Recently, I listened to a podcast that gave me a lot to ponder, given recent events like those in Charlottesville and Las Vegas. There appears to be a resurgence of “us versus them,” which threatens much of the progress of the last decade or so toward a more global community. The polarization of the American political system and nationalism, such as MAGA, North Korean nukes, Brexit, and Catalonia, are a few examples of this trend.

As I listened to this intriguing podcast, I noted time and again how the Diamond Approach addresses many of the issues, dynamics, and evolutionary forces that contribute to the maturation of consciousness and the emergence of real human beings.

Escaping us versus them

Real change is impossible to entertain when we are trapped in identifying with our conditioning, beliefs, and past. So, this post is for those who recognize the dynamics of anger, rage, and hatred lurking in their psyche and want to explore some options for liberating themselves from their grasp.

Below is a brief outline of the podcast with a few comments (in italics) and links (in bold) that relate to specific teachings within the Diamond Approach, which support students in deepening their understanding of the unconscious forces that drive much of behavior and identity.

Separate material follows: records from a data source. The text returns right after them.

  dGDP <=> dGTP. dGTP + Pyruvate <=> dGDP + Phosphoenolpyruvate (R01858, EC 2.7.1.40). Catalysed by pyruvate kinase: SG1268, SG1438.
  dGDP <=> dGMP. ATP + dGMP <=> ADP + dGDP (R02090, EC 2.7.4.8). Catalysed by guanylate kinase: SG2221.
  dCDP <=> dCMP. ATP + dCMP <=> ADP + dCDP (R01665, EC 2.7.4.25). Catalysed by CMP/dCMP kinase: SG0992.
  L-Alanine <=> D-Alanine (R00401, EC 5.1.1.1). Catalysed by alanine racemase: SG1342.
  Indole <=> L-Tryptophan. L-Serine + Indole <=> L-Tryptophan + H2O (R00674, EC 4.2.1.20). Catalysed by tryptophan synthase alpha chain: SG1397; tryptophan synthase beta chain: SG1398.
  Pyridoxal phosphate <=> Pyridoxamine phosphate. Pyridoxamine phosphate + H2O + Oxygen <=> Pyridoxal phosphate + Ammonia + Hydrogen peroxide (R00277, EC 1.4.3.5). Catalysed by pyridoxamine 5'-phosphate oxidase: SG1447.
141. Adenosylcobalamin 5'-phosphate synthase (ADOCBLS), EC 2.7.8.26
   Adenosine-GDP-cobinamide + N1-(alpha-D-ribosyl)-5,6-dimethylbenzimidazole => H+ + Adenosylcobalamin + GMP  (cytosol)
   Genes: ECW_m2164

142. Cob(I)alamin adenosyltransferase (CBLAT), EC 2.5.1.17
   H+ + ATP + Cob(I)alamin <=> Adenosylcobalamin + Inorganic triphosphate  (cytosol)
   Genes: ECW_m1361

143. Cobinamide adenyltransferase (CBIAT), EC 2.5.1.17
   H+ + ATP + Cobinamide <=> Adenosyl cobinamide + Inorganic triphosphate  (cytosol)
   Genes: ECW_m1361

144. Adenosyl cobinamide kinase (ADOCBIK), EC 2.7.1.156
   ATP + Adenosyl cobinamide => ADP + H+ + Adenosyl cobinamide phosphate  (cytosol)
   Genes: ECW_m2165

145. Adenosyl cobinamide phosphate guanyltransferase (ACBIPGT), EC 2.7.7.62
   H+ + GTP + Adenosyl cobinamide phosphate => Diphosphate + Adenosine-GDP-cobinamide  (cytosol)
   Genes: ECW_m2165

146. Nicotinic acid mononucleotide pyrophosphorylase (NAMNPP), EC 6.3.4.21
   H2O + ATP + 5-Phospho-alpha-D-ribose 1-diphosphate + Nicotinate => ADP + Phosphate + Diphosphate + Nicotinate D-ribonucleotide  (cytosol)
   Genes: ECW_m1041

147. L-aspartate oxidase (ASPO4)
   L-Aspartate + Menaquinone 8 => H+ + Menaquinol 8 + Iminoaspartate  (cytosol)
   Genes: ECW_m2803

148. L-aspartate oxidase (ASPO5), EC 1.5.99
   L-Aspartate + Fumarate => H+ + Iminoaspartate + Succinate  (cytosol)
   Genes: ECW_m2803

149. L-aspartate oxidase (ASPO6), EC 1.4.3.16
   L-Aspartate + O2 => H+ + Hydrogen peroxide + Iminoaspartate  (cytosol)
   Genes: ECW_m2803

150. Biotin sulfoxide reductase (BSORx)
   NADH + H+ + D-biotin d-sulfoxide => H2O + NAD+ + Biotin  (cytosol)
   Genes: ECW_m3823

151. Biotin sulfoxide reductase (BSORy), EC 1.-.-.-
   H+ + NADPH + D-biotin d-sulfoxide => H2O + NADP+ + Biotin  (cytosol)
   Genes: ECW_m3823

152. Chorismate pyruvate lyase (CHRPL), EC 4.1.3.40
   Chorismate => Pyruvate + 4-Hydroxybenzoate  (cytosol)
   Genes: ECW_m4405

153. 2,3-dihydroxybenzoylserine hydrolase (DHBSH)
   H2O + 2,3-dihydroxybenzoylserine => L-Serine + 2,3-Dihydroxybenzoate  (cytosol)

154. 2,3-dihydro-2,3-dihydroxybenzoate dehydrogenase (DHBD), EC 1.3.1.28
   NAD+ + 2,3-Dihydro-2,3-dihydroxybenzoate <=> NADH + H+ + 2,3-Dihydroxybenzoate  (cytosol)
   Genes: ECW_m0651

155. 2,3-dihydroxybenzoate adenylate synthase (DHBS), EC 2.7.7.58
   H+ + ATP + 2,3-Dihydroxybenzoate => Diphosphate + (2,3-Dihydroxybenzoyl)adenylate  (cytosol)
   Genes: ECW_m0649

156. Enterochelin synthase (ENTCS)
   3 (2,3-Dihydroxybenzoyl)adenylate + 3 L-seryl-AMP => Enterochelin + 9 H+ + 6 AMP  (cytosol)
   Genes: ECW_m0637

157. (L-seryl)adenylate synthase (SERASr)
   L-Serine + H+ + ATP <=> Diphosphate + L-seryl-AMP  (cytosol)
   Genes: ECW_m0641

158. 3,4-Dihydroxy-2-butanone-4-phosphate synthase (DB4PS), EC 4.1.99.12
   D-Ribulose 5-phosphate => H+ + Formate + 3,4-dihydroxy-2-butanone 4-phosphate  (cytosol)
   Genes: ECW_m3307

159. Riboflavin synthase (RBFSa), EC 2.5.1.78, 2.5.1.9
   3,4-dihydroxy-2-butanone 4-phosphate + 4-(1-D-Ribitylamino)-5-aminouracil => 2 H2O + Phosphate + 6,7-Dimethyl-8-(1-D-ribityl)lumazine  (cytosol)
   Genes: ECW_m1829

160. Riboflavin synthase (RBFSb), EC 2.5.1.9
   2 6,7-Dimethyl-8-(1-D-ribityl)lumazine => Riboflavin + 4-(1-D-Ribitylamino)-5-aminouracil  (cytosol)
   Genes: ECW_m0484

161. Flavin reductase (FLVR), EC 1.5.1.30, 1.5.1.41
   Riboflavin + H+ + NADPH => NADP+ + Reduced riboflavin  (cytosol)
   Genes: ECW_m4144 or (ECW_m2971 and ECW_m2972)

162. Flavin reductase (NAD) (FLVRx), EC 1.5.1.36, 1.5.1.41
   NADH + Riboflavin + H+ => NAD+ + Reduced riboflavin  (cytosol)
   Genes: ECW_m4144

163. Riboflavin kinase (RBFK), EC 2.7.1.26
   Riboflavin + ATP => ADP + H+ + FMN  (cytosol)
   Genes: ECW_m0024

164. FMN adenylyltransferase (FMNAT), EC 2.7.7.2
   H+ + ATP + FMN => FAD + Diphosphate  (cytosol)
   Genes: ECW_m0024

165. FMN reductase (FMNRx), EC 1.5.1.-, 1.5.1.36, 1.5.1.39
   NADH + H+ + FMN => NAD+ + Reduced FMN  (cytosol)
   Genes: ECW_m1047 or ECW_m4144

166. FMN reductase (FMNRx2), EC 1.5.1.-, 1.5.1.38, 1.5.1.39
   H+ + NADPH + FMN => NADP+ + Reduced FMN  (cytosol)
   Genes: ECW_m4144 or ECW_m1047 or (ECW_m2971 and ECW_m2972)

167. Cyclic pyranopterin monophosphate synthase (CPMPS), EC 4.1.99.18
   H2O + GTP => Diphosphate + Cyclic pyranopterin monophosphate  (cytosol)
   Genes: ECW_m0837 and ECW_m0839

168. 1-Deoxy-D-xylulose kinase (DXYLK), EC 2.7.1
   ATP + 1-deoxy-D-xylulose => ADP + H+ + 1-deoxy-D-xylulose 5-phosphate  (cytosol)
   Genes: ECW_m3838

169. Erythrose 4-phosphate dehydrogenase (E4PD), EC 1.2.1.72
   H2O + NAD+ + D-Erythrose 4-phosphate <=> NADH + 2 H+ + 4-Phospho-D-erythronate  (cytosol)
   Genes: ECW_m3182 or ECW_m1948

170. Erythronate 4-phosphate (4per) dehydrogenase (PERD), EC 1.1.1.290
   NAD+ + 4-Phospho-D-erythronate <=> NADH + H+ + 2-Oxo-3-hydroxy-4-phosphobutanoate  (cytosol)
   Genes: ECW_m2509

171. FAD reductase (FADRx), EC 1.5.1.36, 1.5.1.37, 1.5.1.45
   NADH + FAD + H+ => NAD+ + FADH2  (cytosol)
   Genes: ECW_m4144

172. FAD reductase (FADRx2), EC 1.5.1.30, 1.5.1.45
   FAD + H+ + NADPH => NADP+ + FADH2  (cytosol)
   Genes: ECW_m2971 and ECW_m2972

173. GDP diphosphokinase (GDPDPK), EC 2.7.6.5
   ATP + GDP => H+ + AMP + Guanosine 3',5'-bis(diphosphate)  (cytosol)
   Genes: ECW_m2993 or ECW_m3926

174. Guanosine-3',5'-bis(diphosphate) 3'-diphosphatase (PPGPPDP), EC 3.1.7.2
   H2O + Guanosine 3',5'-bis(diphosphate) => Diphosphate + GDP  (cytosol)
   Genes: ECW_m3926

Stuff to Blow Your Mind podcast – episode Name Thy Demons: The Roots of Human Violence.

Is human civilization growing less violent? Cognitive scientist and Harvard professor Steven Pinker argued the point in his 2011 book ‘The Better Angels of Our Nature,’ in which he also defined the ‘five inner demons’ that push us to wrath. Know them — speak their true names — and you have the power to undermine their influence. In this episode of Stuff to Blow Your Mind, Robert Lamb and Christian Sager explore Pinker’s thesis and draw in supporting research and dissenting opinions.

  • If it bleeds, it leads – still seems to be the driving force behind today’s news.
  • Violence isn’t a human urge or instinct like hunger or sleep.
  • Pinker looks at 2-year-olds as being the most violent stage of humanity.

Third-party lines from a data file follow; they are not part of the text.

EMBL GEMs Corynebacterium ammoniagenes DSM 20306 DSM 20306 9 6: Transport, extracellular
Organism: Corynebacterium ammoniagenes DSM 20306 DSM 20306 9 6
43 reactions and 31 genes.
The model file names no subsystems; reactions are grouped by the subsystem or pathway that their identifiers have in BiGG, VMH, KEGG or MetaCyc.

1. 4 aminobutyrate reversible transport in via proton symport
   4-Aminobutanoate [extracellular space] + H+ [extracellular space] <=> 4-Aminobutanoate [cytosol] + H+ [cytosol]
   Genes: WP_050759881.1

2. Acetoacetate transport via proton symport
   Acetoacetate [extracellular space] + H+ [extracellular space] <=> Acetoacetate [cytosol] + H+ [cytosol]

3. Acetaldehyde reversible transport
   Acetaldehyde [extracellular space] <=> Acetaldehyde [cytosol]
   Genes: spontaneous

4. N-acetyl-D-mannosamine transport via PTS
   Phosphoenolpyruvate [cytosol] + N-Acetyl-D-mannosamine [extracellular space] => N-Acetyl-D-mannosamine 6-phosphate [cytosol] + Pyruvate [cytosol]

5. Pyruvate transport in via proton symport
   H+ [extracellular space] + Pyruvate [extracellular space] <=> H+ [cytosol] + Pyruvate [cytosol]
   Genes: WP_003848830.1

6. 2 oxoglutarate reversible transport via symport
   2-Oxoglutarate [extracellular space] + H+ [extracellular space] <=> 2-Oxoglutarate [cytosol] + H+ [cytosol]
   Genes: WP_003845246.1

7. L alanine reversible transport via proton symport
   L-Alanine [extracellular space] + H+ [extracellular space] <=> L-Alanine [cytosol] + H+ [cytosol]
   Genes: WP_003847064.1 or WP_003847231.1 or WP_003849464.1 or WP_040354459.1

8. Alanine-Sodium symporter
   L-Alanine [extracellular space] + Sodium [extracellular space] => L-Alanine [cytosol] + Sodium [cytosol]
   Genes: WP_003849464.1

9. Choline transport via proton symport
   Choline [extracellular space] + H+ [extracellular space] <=> Choline [cytosol] + H+ [cytosol]
   Genes: WP_003849651.1

10. Citrate reversible transport via symport
   Citrate [extracellular space] + H+ [extracellular space] => Citrate [cytosol] + H+ [cytosol]
   Genes: WP_003848029.1

11. CO2 transporter via diffusion
   CO2 [extracellular space] <=> CO2 [cytosol]
   Genes: spontaneous

12. Deoxyadenosine transport in via proton symport
   Deoxyadenosine [extracellular space] + H+ [extracellular space] => Deoxyadenosine [cytosol] + H+ [cytosol]
   Genes: WP_003849521.1

13. D lactate transport via proton symport
   H+ [extracellular space] + D-Lactate [extracellular space] <=> H+ [cytosol] + D-Lactate [cytosol]
   Genes: WP_003848630.1

14. L-fucose transport via proton symport
   L-Fucose [extracellular space] + H+ [extracellular space] <=> L-Fucose [cytosol] + H+ [cytosol]
   Genes: WP_003848797.1

15. Glyceraldehyde facilitated diffusion
   D-Glyceraldehyde [extracellular space] <=> D-Glyceraldehyde [cytosol]

16. Glycolate transport via proton symport, reversible
   Glycolate [extracellular space] + H+ [extracellular space] <=> Glycolate [cytosol] + H+ [cytosol]
   Genes: WP_003848630.1

17. Glycine reversible transport via proton symport
   Glycine [extracellular space] + H+ [extracellular space] <=> Glycine [cytosol] + H+ [cytosol]
   Genes: WP_003847064.1 or WP_003849464.1

18. Guanosine transport in via proton symport
   Guanosine [extracellular space] + H+ [extracellular space] => Guanosine [cytosol] + H+ [cytosol]
   Genes: WP_003849521.1

19. Guanine reversible transport via proton symport
   Guanine [extracellular space] + H+ [extracellular space] => Guanine [cytosol] + H+ [cytosol]
   Genes: WP_040354921.1

20. H2O transport via diffusion
   H2O [extracellular space] <=> H2O [cytosol]
   Genes: spontaneous

21. H2St
   Hydrogen sulfide [extracellular space] <=> Hydrogen sulfide [cytosol]
   Genes: spontaneous

22. Hypoxanthine reversible transport via proton symport
   H+ [extracellular space] + Hypoxanthine [extracellular space] => H+ [cytosol] + Hypoxanthine [cytosol]
   Genes: WP_040354921.1

23. L-idonate transport via proton symport, reversible, EC 3.6.3
   H+ [extracellular space] + L-Idonate [extracellular space] <=> H+ [cytosol] + L-Idonate [cytosol]
   Genes: WP_003849763.1

24. Potassium reversible transport  via proton symport
   H+ [extracellular space] + Potassium [extracellular space] => H+ [cytosol] + Potassium [cytosol]
   Genes: WP_003846880.1

25. Lactose transport via proton symport
   H+ [extracellular space] + Lactose [extracellular space] <=> H+ [cytosol] + Lactose [cytosol]

26. L lactate reversible transport via proton symport
   H+ [extracellular space] + L-Lactate [extracellular space] <=> H+ [cytosol] + L-Lactate [cytosol]
   Genes: WP_003848630.1 or WP_003848830.1

27. L lysine reversible transport via proton symport
   H+ [extracellular space] + L-Lysine [extracellular space] => H+ [cytosol] + L-Lysine [cytosol]
   Genes: WP_003849213.1

28. Sodium proton antiporter  HNA is 11
   Sodium [cytosol] + H+ [extracellular space] => H+ [cytosol] + Sodium [extracellular space]
   Genes: WP_003845332.1 or WP_003845334.1 or WP_003846041.1 or WP_003847127.1 or WP_003847738.1 or WP_003847741.1 or WP_003849810.1

29. Sodium proton antiporter (H:NA is 1.5)
   2 Sodium [cytosol] + 3 H+ [extracellular space] => 3 H+ [cytosol] + 2 Sodium [extracellular space]
   Genes: WP_075761550.1

30. Ammonia reversible transport
   Ammonium [extracellular space] <=> Ammonium [cytosol]
   Genes: WP_040354360.1 or spontaneous

31. NO transport (diffusion)
   Nitric oxide [extracellular space] <=> Nitric oxide [cytosol]

32. O2 transport  diffusion
   O2 [extracellular space] <=> O2 [cytosol]
   Genes: spontaneous

33. Phosphate reversible transport via symport
   H+ [extracellular space] + Phosphate [extracellular space] <=> H+ [cytosol] + Phosphate [cytosol]
   Genes: WP_003846012.1

34. Pantothenate reversible transport via proton symport
   H+ [extracellular space] + (R)-Pantothenate [extracellular space] <=> H+ [cytosol] + (R)-Pantothenate [cytosol]
   Genes: WP_003846512.1

35. L proline reversible transport via proton symport
   H+ [extracellular space] + L-Proline [extracellular space] <=> H+ [cytosol] + L-Proline [cytosol]
   Genes: WP_003848600.1 or WP_003849467.1

36. Na+/Proline-L symporter
   Sodium [extracellular space] + L-Proline [extracellular space] => Sodium [cytosol] + L-Proline [cytosol]
   Genes: WP_003848600.1

37. Putrescine transport in via proton symport, reversible
   H+ [extracellular space] + Putrescine [extracellular space] => H+ [cytosol] + Putrescine [cytosol]

38. Spermidine transport out via proton antiport
   Spermidine [cytosol] + H+ [extracellular space] => H+ [cytosol] + Spermidine [extracellular space]
   Genes: WP_003848572.1

39. Succinate transport via proton symport
   H+ [extracellular space] + Succinate [extracellular space] <=> H+ [cytosol] + Succinate [cytosol]
   Genes: WP_003846976.1

40. Thiamine transport in via proton symport
   H+ [extracellular space] + Thiamin [extracellular space] => H+ [cytosol] + Thiamin [cytosol]

41. Uridine transport in via proton symport
   H+ [extracellular space] + Uridine [extracellular space] => H+ [cytosol] + Uridine [cytosol]

42. Xanthine reversible transport
   Xanthine [extracellular space] <=> Xanthine [cytosol]

43. Xanthosine transport in via proton symport
   H+ [extracellular space] + Xanthosine [extracellular space] <=> H+ [cytosol] + Xanthosine [cytosol]
   Genes: WP_003849521.1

In the Diamond Approach, one gains some insight into the “terrible twos,” the stage of human development involving separation and individuation for the maturing ego consciousness and identity. The “red essence” teaching reveals how anger and rage emerge when this quality of true nature is frustrated and trapped within the confines of ego identity.

rage triggers

Neuroscience

Why We Snap: Understanding the Rage Circuit in Your Brain. Fields show that violent behavior is the result of the clash between our evolutionary hardwiring and triggers in our contemporary world. Our personal space is more crowded than ever, we get less sleep, and we aren’t as fit as our ancestors. We need to understand how the hardwiring works and how to recognize the nine triggers. With a new perspective, engaging narrative, and practical advice, Why We Snap uncovers the biological roots of the rage response and how we can protect ourselves—and others.

  • Violence is tied into evolved responses that make sense in the long history of human evolution.
  • Learning about ego reactivity dynamics can help rewire our conditioned responses.
  • Pinker: The ability to recognize and define the triggers that lead us to violence is the first step toward stopping the process.
  • Humans and primates have a biological aversion to violence.
  • ‘Forward panic’ – a long apprehension and fear can lead to savage violence.
  • Understanding projection’s psychological nature and functioning helps us separate the imagined from the real, the past from the present.

Fields: Moralization Gap: Everyone thinks that what they are doing is innocent and that they are long-suffering victims within their narrative. Even the worst people have justification for why they think what they are doing is right.

Pinker: Seeking System in the brain appears to drive all behavior. ALL behavior.

The world is full of seekers whose identity is wrapped up in seeking wisdom, truth, or enlightenment. This is the same as seeking riches, beauty, fame, love, or recognition. The purpose of all of these identifications is to fill the emptiness.

Our brain’s frontal lobe contends with the regulation of fear and rage. The frontal lobe is the part of the brain that controls important cognitive skills in humans, such as emotional expression, problem-solving, memory, language, judgment, and sexual behavior. It is, in essence, the “control panel” of our personality and our ability to communicate.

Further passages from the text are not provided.